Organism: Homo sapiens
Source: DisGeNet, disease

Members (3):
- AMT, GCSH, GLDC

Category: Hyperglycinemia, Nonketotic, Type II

...

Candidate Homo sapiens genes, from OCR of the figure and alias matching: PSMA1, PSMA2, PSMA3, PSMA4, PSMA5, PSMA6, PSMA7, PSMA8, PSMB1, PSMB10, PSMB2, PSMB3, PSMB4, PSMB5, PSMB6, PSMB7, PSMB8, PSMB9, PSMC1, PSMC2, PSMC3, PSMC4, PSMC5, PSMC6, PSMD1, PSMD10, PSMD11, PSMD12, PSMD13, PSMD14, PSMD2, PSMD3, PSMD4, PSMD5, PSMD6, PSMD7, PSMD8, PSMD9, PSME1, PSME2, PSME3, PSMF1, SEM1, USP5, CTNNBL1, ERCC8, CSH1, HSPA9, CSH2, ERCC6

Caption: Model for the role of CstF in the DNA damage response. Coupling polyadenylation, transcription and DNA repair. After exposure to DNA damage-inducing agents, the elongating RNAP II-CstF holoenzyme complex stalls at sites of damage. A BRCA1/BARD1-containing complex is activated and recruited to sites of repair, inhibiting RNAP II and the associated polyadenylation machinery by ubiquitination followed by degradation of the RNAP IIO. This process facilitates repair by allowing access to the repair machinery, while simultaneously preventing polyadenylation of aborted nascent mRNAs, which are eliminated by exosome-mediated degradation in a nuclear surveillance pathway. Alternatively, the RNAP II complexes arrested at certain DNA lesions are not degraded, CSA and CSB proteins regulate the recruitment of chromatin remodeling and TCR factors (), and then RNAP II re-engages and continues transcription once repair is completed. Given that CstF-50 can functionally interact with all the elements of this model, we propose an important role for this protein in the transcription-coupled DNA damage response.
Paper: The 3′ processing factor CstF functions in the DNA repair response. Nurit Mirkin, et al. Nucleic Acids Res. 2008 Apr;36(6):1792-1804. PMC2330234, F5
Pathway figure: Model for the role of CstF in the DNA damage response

• **Work order**: In the listing above, find the line containing "Caption: Model for" and the line containing "Pathway figure: Model", then quote both, plus every line between them, exactly as written.

• **Expected answer**:
Caption: Model for the role of CstF in the DNA damage response. Coupling polyadenylation, transcription and DNA repair. After exposure to DNA damage-inducing agents, the elongating RNAP II-CstF holoenzyme complex stalls at sites of damage. A BRCA1/BARD1-containing complex is activated and recruited to sites of repair, inhibiting RNAP II and the associated polyadenylation machinery by ubiquitination followed by degradation of the RNAP IIO. This process facilitates repair by allowing access to the repair machinery, while simultaneously preventing polyadenylation of aborted nascent mRNAs, which are eliminated by exosome-mediated degradation in a nuclear surveillance pathway. Alternatively, the RNAP II complexes arrested at certain DNA lesions are not degraded, CSA and CSB proteins regulate the recruitment of chromatin remodeling and TCR factors (), and then RNAP II re-engages and continues transcription once repair is completed. Given that CstF-50 can functionally interact with all the elements of this model, we propose an important role for this protein in the transcription-coupled DNA damage response.
Paper: The 3′ processing factor CstF functions in the DNA repair response. Nurit Mirkin, et al. Nucleic Acids Res. 2008 Apr;36(6):1792-1804. PMC2330234, F5
Pathway figure: Model for the role of CstF in the DNA damage response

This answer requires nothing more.